#### WHAT NEEDS TO BE DONE:
In the data below, which lines hold "glyceroyl"? Copy every one.

#### DATA SECTION:
_ _ _
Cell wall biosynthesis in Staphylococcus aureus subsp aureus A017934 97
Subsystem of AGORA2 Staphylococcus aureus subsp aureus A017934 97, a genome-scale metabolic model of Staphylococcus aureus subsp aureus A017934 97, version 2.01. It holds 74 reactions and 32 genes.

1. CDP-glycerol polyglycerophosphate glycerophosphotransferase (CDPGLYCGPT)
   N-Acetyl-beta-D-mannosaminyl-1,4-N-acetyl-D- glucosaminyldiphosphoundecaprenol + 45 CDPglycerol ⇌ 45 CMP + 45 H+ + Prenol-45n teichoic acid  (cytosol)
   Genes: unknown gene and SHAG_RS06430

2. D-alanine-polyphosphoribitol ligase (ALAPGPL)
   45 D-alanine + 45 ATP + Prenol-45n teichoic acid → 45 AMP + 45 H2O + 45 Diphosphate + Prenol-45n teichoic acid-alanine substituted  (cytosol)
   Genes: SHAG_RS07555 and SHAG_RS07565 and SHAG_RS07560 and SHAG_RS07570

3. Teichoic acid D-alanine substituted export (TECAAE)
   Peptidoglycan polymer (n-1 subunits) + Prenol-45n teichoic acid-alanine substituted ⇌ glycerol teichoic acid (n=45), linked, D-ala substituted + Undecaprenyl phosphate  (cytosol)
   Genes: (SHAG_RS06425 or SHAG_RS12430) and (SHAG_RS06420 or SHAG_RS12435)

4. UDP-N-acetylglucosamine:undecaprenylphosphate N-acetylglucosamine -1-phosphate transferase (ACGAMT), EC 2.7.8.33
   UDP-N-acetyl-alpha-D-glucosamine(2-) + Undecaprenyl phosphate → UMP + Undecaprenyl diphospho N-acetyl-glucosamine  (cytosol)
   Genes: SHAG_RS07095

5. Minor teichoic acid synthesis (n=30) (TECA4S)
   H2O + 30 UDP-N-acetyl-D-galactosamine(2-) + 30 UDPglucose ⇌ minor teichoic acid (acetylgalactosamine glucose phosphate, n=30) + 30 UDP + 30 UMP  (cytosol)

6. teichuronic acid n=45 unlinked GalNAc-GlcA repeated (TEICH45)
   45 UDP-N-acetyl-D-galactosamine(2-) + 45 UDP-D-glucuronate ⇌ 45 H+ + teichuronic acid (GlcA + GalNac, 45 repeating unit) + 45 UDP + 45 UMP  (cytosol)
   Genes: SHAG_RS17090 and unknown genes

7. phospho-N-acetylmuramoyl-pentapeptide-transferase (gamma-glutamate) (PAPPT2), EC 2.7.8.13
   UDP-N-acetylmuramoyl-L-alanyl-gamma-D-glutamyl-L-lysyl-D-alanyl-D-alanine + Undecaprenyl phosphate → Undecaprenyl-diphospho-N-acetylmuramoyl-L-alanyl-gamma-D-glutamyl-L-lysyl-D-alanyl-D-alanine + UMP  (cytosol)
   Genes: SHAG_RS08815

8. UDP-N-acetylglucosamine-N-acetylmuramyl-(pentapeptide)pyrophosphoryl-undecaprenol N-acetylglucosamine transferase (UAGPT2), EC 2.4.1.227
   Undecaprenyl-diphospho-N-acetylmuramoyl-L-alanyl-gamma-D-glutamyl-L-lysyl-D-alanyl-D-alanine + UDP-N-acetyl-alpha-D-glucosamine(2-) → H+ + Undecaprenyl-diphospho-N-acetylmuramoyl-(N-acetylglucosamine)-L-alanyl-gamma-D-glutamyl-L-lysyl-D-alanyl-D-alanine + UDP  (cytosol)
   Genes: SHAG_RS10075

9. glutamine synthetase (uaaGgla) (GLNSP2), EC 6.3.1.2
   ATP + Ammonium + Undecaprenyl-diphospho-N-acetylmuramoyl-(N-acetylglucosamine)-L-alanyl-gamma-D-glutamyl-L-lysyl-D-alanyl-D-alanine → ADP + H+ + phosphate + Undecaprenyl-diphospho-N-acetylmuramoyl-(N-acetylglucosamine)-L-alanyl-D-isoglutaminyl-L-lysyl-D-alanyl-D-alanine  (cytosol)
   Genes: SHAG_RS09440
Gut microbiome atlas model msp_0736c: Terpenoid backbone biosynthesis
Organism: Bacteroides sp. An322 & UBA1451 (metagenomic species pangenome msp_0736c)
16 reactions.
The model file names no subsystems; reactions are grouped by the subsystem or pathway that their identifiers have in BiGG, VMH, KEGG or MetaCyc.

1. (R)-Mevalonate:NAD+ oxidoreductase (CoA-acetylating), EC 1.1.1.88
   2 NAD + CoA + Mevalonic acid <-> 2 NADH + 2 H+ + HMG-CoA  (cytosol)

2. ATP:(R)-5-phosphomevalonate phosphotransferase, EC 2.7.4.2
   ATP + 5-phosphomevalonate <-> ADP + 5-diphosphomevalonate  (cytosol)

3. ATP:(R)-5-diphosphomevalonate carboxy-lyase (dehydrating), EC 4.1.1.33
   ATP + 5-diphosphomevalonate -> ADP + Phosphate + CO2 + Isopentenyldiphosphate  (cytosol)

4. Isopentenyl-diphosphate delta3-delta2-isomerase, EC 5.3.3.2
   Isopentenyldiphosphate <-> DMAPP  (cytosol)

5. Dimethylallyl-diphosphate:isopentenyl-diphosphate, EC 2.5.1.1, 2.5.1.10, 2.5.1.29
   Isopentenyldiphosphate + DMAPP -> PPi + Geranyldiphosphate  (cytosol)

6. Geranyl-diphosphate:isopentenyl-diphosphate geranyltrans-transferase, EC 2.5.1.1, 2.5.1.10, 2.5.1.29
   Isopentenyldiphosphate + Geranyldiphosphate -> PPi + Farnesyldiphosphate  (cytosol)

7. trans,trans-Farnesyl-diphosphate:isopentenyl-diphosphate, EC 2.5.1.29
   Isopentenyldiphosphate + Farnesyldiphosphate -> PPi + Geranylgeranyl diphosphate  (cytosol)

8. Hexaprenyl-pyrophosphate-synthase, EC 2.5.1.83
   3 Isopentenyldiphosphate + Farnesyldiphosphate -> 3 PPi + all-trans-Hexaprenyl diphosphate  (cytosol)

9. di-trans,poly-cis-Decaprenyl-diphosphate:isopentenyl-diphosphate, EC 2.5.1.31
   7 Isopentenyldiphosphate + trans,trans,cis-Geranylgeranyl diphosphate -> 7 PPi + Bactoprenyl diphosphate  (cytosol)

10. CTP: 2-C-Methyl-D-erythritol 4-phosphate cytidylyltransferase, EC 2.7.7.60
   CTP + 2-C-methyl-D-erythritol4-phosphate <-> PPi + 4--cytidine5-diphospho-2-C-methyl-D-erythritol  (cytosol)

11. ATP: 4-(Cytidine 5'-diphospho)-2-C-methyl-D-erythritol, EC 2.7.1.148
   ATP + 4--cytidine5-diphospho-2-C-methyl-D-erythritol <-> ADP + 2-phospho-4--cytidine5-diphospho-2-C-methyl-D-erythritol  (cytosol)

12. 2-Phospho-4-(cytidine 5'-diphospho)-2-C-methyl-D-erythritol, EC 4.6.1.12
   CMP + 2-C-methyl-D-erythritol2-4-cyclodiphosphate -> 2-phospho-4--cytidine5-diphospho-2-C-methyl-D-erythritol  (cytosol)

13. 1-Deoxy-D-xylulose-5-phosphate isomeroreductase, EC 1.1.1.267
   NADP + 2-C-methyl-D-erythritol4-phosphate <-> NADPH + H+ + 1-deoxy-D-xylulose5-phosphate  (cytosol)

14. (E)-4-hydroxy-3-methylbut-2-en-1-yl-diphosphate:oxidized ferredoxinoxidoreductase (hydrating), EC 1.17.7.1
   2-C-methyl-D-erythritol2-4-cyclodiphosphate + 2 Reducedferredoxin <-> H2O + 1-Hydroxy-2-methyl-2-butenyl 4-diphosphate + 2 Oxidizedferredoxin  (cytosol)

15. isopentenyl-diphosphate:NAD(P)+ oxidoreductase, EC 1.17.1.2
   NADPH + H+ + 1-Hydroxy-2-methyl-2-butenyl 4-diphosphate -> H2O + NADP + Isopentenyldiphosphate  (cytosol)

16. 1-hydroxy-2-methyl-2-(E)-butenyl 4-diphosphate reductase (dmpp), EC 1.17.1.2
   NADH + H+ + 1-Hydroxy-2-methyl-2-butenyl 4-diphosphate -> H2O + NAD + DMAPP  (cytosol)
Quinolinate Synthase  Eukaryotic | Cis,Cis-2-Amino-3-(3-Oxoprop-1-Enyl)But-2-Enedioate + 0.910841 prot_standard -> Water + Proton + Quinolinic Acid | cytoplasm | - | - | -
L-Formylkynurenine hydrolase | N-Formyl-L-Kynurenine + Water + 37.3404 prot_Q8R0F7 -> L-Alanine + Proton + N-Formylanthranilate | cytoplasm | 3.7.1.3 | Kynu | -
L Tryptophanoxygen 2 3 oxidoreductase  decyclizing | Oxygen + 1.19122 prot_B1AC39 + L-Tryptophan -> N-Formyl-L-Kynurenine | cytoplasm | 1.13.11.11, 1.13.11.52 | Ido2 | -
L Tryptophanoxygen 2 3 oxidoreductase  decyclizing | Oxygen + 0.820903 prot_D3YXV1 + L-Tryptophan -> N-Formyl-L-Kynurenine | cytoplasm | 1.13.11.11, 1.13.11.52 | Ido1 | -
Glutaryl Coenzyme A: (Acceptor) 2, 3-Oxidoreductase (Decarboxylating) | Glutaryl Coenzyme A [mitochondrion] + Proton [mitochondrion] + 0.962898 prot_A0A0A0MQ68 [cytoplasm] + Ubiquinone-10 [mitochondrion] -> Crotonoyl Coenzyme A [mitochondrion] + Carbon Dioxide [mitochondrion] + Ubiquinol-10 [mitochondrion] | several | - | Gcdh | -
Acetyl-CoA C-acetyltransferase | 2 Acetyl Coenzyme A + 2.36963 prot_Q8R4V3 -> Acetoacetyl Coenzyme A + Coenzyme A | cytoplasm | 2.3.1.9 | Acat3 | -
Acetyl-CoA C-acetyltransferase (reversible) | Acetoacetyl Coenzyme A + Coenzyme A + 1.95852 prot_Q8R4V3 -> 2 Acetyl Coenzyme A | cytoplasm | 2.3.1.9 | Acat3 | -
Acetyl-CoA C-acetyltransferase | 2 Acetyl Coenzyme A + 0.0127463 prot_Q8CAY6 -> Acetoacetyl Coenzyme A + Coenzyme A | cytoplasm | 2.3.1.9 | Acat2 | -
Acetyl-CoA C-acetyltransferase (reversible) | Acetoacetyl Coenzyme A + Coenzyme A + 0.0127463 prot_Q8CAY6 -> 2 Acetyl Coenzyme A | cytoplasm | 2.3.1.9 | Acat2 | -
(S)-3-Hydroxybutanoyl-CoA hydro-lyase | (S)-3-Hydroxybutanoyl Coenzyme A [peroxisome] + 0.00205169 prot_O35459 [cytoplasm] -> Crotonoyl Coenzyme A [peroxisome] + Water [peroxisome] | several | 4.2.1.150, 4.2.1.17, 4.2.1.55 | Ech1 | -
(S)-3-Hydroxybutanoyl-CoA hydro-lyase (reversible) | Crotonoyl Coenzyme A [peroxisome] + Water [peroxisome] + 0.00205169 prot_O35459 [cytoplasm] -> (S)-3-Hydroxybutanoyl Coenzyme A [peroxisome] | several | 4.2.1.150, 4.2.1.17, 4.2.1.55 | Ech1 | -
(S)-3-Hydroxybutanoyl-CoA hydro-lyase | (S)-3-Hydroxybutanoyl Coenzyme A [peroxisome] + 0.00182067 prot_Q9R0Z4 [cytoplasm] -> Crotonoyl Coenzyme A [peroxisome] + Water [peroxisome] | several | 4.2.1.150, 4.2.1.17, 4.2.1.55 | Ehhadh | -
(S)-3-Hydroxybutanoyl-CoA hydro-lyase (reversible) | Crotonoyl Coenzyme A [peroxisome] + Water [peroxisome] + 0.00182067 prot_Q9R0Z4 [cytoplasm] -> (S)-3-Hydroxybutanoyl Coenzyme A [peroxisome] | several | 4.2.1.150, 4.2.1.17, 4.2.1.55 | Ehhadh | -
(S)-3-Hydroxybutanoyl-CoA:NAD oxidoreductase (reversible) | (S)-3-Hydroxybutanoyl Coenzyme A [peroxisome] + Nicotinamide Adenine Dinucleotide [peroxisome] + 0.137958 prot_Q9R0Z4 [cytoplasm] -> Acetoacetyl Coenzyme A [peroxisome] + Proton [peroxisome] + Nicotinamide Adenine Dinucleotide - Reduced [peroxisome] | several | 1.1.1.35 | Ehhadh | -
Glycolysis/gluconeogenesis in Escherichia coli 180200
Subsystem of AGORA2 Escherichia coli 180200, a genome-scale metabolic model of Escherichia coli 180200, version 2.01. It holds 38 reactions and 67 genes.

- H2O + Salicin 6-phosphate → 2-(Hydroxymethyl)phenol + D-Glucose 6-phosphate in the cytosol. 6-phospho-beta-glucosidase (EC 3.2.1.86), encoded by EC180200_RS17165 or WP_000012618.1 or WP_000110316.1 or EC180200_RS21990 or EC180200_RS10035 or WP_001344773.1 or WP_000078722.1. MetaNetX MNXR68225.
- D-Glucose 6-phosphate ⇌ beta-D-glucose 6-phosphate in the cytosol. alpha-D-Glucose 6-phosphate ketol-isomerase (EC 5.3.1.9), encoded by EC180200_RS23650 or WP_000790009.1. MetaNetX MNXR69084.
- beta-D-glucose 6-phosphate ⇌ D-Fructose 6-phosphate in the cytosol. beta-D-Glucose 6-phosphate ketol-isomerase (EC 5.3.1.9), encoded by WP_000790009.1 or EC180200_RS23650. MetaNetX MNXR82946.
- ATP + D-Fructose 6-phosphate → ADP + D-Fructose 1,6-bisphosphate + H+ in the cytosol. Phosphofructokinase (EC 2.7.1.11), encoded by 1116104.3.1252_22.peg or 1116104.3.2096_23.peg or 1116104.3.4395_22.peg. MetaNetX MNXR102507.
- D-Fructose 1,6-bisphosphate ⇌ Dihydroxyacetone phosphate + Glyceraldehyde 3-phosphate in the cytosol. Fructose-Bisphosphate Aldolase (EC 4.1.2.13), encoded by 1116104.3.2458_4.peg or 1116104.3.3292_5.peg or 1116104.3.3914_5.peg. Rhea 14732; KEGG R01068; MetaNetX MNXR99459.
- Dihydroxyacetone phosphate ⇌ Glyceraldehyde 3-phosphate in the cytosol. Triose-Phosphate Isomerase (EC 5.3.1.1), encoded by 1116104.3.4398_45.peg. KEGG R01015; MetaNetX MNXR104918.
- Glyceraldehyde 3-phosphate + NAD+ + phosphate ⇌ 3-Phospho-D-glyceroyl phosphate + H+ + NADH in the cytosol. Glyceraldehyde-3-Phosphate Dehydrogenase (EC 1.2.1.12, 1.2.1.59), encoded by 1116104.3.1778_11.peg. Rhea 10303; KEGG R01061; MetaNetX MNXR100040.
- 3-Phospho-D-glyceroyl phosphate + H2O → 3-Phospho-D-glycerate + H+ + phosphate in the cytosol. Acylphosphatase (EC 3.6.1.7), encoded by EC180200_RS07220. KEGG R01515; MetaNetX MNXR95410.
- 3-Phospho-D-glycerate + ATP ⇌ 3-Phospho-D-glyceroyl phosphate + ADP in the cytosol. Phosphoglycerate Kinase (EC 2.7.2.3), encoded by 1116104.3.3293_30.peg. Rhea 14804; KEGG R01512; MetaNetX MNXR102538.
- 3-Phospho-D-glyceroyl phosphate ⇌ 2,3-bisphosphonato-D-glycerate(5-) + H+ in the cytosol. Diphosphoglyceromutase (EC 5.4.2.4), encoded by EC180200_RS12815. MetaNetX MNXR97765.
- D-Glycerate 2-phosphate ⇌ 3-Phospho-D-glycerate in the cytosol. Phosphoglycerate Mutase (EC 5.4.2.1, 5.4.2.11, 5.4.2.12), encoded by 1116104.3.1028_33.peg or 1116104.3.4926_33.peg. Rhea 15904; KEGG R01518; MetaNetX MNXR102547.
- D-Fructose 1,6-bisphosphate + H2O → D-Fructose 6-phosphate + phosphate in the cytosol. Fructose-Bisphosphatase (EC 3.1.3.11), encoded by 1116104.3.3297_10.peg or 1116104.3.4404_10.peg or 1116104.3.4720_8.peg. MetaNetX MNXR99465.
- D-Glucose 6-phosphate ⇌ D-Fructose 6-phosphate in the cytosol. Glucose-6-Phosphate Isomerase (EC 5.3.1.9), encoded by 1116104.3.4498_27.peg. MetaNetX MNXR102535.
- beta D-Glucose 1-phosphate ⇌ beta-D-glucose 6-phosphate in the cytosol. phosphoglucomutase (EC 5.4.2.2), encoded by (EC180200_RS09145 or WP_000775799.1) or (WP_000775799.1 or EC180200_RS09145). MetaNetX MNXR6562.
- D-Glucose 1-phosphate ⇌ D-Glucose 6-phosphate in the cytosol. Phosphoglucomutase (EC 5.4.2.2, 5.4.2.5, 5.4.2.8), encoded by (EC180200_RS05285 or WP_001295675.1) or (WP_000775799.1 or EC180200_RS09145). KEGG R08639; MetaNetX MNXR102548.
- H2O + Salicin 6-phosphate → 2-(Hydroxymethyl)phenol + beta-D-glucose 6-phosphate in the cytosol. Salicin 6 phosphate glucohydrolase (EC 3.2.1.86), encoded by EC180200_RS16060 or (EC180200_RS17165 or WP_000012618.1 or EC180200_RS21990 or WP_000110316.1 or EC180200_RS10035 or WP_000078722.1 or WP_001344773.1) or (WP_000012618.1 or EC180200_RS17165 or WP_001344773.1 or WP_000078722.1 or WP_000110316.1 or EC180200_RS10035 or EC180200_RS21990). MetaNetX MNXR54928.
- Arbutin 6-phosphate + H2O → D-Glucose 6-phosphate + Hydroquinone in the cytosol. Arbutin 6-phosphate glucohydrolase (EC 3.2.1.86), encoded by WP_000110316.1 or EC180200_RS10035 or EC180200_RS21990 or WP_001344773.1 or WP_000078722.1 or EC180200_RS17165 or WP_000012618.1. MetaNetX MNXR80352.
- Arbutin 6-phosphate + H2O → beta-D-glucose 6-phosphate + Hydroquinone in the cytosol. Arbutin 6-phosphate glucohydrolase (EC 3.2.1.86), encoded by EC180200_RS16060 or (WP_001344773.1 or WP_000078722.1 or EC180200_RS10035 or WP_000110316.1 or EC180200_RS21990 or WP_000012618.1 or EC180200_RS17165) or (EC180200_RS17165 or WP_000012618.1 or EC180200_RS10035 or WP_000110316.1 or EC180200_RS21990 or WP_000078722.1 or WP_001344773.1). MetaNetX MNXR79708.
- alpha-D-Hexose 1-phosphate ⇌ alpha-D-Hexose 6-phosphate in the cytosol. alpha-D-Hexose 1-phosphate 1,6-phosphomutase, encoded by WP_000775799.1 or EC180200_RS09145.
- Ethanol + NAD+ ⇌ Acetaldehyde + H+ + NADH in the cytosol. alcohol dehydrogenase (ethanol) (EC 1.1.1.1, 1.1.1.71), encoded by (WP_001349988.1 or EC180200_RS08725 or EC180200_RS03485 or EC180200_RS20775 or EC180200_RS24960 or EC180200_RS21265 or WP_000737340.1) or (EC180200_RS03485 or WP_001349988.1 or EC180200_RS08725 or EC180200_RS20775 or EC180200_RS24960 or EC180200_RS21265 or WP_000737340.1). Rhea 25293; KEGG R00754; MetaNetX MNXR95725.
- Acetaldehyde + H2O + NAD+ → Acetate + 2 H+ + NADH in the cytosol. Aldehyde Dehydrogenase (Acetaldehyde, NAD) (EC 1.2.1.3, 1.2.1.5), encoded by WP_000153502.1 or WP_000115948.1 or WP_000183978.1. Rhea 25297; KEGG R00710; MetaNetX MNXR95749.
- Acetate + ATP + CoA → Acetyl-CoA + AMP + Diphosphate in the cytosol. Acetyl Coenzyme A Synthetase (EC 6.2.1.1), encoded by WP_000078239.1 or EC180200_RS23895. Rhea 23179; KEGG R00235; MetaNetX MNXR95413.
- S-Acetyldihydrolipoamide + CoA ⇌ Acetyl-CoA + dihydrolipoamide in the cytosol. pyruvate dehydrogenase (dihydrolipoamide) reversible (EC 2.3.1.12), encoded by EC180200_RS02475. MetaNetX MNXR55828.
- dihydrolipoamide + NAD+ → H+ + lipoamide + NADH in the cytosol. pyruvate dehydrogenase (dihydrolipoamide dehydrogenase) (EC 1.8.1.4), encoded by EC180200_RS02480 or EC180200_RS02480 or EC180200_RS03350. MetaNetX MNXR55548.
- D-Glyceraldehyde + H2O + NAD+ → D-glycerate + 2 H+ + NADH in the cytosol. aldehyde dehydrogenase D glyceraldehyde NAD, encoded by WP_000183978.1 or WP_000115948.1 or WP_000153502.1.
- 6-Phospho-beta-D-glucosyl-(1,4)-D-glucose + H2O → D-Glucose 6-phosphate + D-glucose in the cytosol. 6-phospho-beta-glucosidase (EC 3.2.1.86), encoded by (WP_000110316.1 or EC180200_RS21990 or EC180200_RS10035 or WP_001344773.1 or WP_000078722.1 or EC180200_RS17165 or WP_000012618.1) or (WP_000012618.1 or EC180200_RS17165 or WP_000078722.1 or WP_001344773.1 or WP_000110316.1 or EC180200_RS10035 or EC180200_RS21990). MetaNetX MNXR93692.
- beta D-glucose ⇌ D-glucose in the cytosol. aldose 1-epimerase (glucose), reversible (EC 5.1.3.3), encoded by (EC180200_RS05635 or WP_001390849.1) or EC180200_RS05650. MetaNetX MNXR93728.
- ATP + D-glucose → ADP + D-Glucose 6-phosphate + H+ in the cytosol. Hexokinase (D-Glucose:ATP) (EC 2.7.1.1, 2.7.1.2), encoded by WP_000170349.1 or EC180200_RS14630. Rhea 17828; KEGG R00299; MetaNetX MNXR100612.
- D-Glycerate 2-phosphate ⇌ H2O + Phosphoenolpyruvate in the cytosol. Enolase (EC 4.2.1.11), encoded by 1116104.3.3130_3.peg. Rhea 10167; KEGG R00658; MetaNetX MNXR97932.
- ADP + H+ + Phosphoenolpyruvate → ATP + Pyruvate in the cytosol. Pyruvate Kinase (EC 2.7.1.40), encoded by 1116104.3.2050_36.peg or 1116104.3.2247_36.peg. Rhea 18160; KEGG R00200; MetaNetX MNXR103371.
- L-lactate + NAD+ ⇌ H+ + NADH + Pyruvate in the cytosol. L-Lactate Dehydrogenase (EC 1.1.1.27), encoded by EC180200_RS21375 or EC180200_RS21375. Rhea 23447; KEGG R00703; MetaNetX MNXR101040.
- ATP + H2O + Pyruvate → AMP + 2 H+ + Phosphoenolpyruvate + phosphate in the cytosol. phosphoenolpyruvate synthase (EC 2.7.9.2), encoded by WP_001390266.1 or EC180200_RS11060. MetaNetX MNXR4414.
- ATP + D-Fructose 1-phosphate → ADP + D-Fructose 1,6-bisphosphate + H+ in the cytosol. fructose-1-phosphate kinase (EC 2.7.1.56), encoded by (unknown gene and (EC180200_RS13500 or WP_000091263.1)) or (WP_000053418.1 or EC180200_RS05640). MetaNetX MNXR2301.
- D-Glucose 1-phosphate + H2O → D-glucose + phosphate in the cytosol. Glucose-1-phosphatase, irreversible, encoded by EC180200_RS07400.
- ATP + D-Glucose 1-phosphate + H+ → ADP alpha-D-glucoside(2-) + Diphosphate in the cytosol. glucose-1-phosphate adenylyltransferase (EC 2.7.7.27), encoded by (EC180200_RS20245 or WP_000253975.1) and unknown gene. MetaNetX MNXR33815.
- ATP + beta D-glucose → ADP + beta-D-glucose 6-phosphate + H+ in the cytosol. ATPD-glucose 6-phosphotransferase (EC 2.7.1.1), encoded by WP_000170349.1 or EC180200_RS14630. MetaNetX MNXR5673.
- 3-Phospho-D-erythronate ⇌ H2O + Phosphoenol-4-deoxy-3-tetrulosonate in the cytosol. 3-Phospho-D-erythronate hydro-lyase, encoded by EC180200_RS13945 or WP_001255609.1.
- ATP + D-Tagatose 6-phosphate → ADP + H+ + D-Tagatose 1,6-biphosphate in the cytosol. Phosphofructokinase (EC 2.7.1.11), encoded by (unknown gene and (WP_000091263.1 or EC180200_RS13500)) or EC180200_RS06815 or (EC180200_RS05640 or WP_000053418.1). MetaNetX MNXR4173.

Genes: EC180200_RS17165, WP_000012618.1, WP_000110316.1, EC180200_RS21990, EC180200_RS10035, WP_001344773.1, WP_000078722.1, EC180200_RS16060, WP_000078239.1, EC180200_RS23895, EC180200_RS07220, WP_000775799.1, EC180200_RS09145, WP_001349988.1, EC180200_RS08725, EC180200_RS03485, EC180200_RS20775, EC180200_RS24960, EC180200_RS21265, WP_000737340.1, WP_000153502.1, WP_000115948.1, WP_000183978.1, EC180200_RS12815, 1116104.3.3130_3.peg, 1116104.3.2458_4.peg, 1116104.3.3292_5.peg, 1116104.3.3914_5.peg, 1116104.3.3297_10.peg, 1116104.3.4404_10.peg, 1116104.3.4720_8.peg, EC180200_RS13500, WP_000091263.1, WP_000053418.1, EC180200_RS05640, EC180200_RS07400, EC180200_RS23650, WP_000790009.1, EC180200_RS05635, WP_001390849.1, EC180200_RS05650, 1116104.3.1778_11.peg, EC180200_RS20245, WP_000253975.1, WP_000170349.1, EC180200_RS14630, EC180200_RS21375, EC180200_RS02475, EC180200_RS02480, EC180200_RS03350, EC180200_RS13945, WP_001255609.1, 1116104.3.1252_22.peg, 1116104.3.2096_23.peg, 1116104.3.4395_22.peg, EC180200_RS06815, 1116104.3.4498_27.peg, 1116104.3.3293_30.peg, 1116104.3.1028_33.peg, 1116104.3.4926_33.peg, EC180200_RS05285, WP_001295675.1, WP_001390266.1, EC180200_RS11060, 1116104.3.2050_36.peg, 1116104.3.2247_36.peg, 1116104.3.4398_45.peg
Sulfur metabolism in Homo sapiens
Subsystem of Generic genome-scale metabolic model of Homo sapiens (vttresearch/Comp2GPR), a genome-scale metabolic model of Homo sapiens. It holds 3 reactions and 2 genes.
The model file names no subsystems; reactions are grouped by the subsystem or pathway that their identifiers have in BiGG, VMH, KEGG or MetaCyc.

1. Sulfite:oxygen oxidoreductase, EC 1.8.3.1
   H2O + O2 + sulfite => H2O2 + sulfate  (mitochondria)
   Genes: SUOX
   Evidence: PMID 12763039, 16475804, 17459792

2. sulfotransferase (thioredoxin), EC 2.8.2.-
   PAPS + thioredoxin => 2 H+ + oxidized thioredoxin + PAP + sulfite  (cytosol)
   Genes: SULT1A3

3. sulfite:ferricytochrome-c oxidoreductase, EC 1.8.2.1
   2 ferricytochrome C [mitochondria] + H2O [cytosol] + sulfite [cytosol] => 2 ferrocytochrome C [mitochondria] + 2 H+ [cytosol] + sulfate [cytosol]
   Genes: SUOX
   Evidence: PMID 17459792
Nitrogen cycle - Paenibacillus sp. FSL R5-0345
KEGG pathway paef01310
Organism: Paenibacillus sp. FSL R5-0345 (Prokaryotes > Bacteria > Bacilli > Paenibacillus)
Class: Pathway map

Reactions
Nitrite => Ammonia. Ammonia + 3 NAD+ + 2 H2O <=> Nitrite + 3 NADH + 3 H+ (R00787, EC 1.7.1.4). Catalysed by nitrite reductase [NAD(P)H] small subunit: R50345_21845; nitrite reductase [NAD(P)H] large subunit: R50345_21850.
_ _ _
#### ANSWER BELOW:
- Glyceraldehyde 3-phosphate + NAD+ + phosphate ⇌ 3-Phospho-D-glyceroyl phosphate + H+ + NADH in the cytosol. Glyceraldehyde-3-Phosphate Dehydrogenase (EC 1.2.1.12, 1.2.1.59), encoded by 1116104.3.1778_11.peg. Rhea 10303; KEGG R01061; MetaNetX MNXR100040.
- 3-Phospho-D-glyceroyl phosphate + H2O → 3-Phospho-D-glycerate + H+ + phosphate in the cytosol. Acylphosphatase (EC 3.6.1.7), encoded by EC180200_RS07220. KEGG R01515; MetaNetX MNXR95410.
- 3-Phospho-D-glycerate + ATP ⇌ 3-Phospho-D-glyceroyl phosphate + ADP in the cytosol. Phosphoglycerate Kinase (EC 2.7.2.3), encoded by 1116104.3.3293_30.peg. Rhea 14804; KEGG R01512; MetaNetX MNXR102538.
- 3-Phospho-D-glyceroyl phosphate ⇌ 2,3-bisphosphonato-D-glycerate(5-) + H+ in the cytosol. Diphosphoglyceromutase (EC 5.4.2.4), encoded by EC180200_RS12815. MetaNetX MNXR97765.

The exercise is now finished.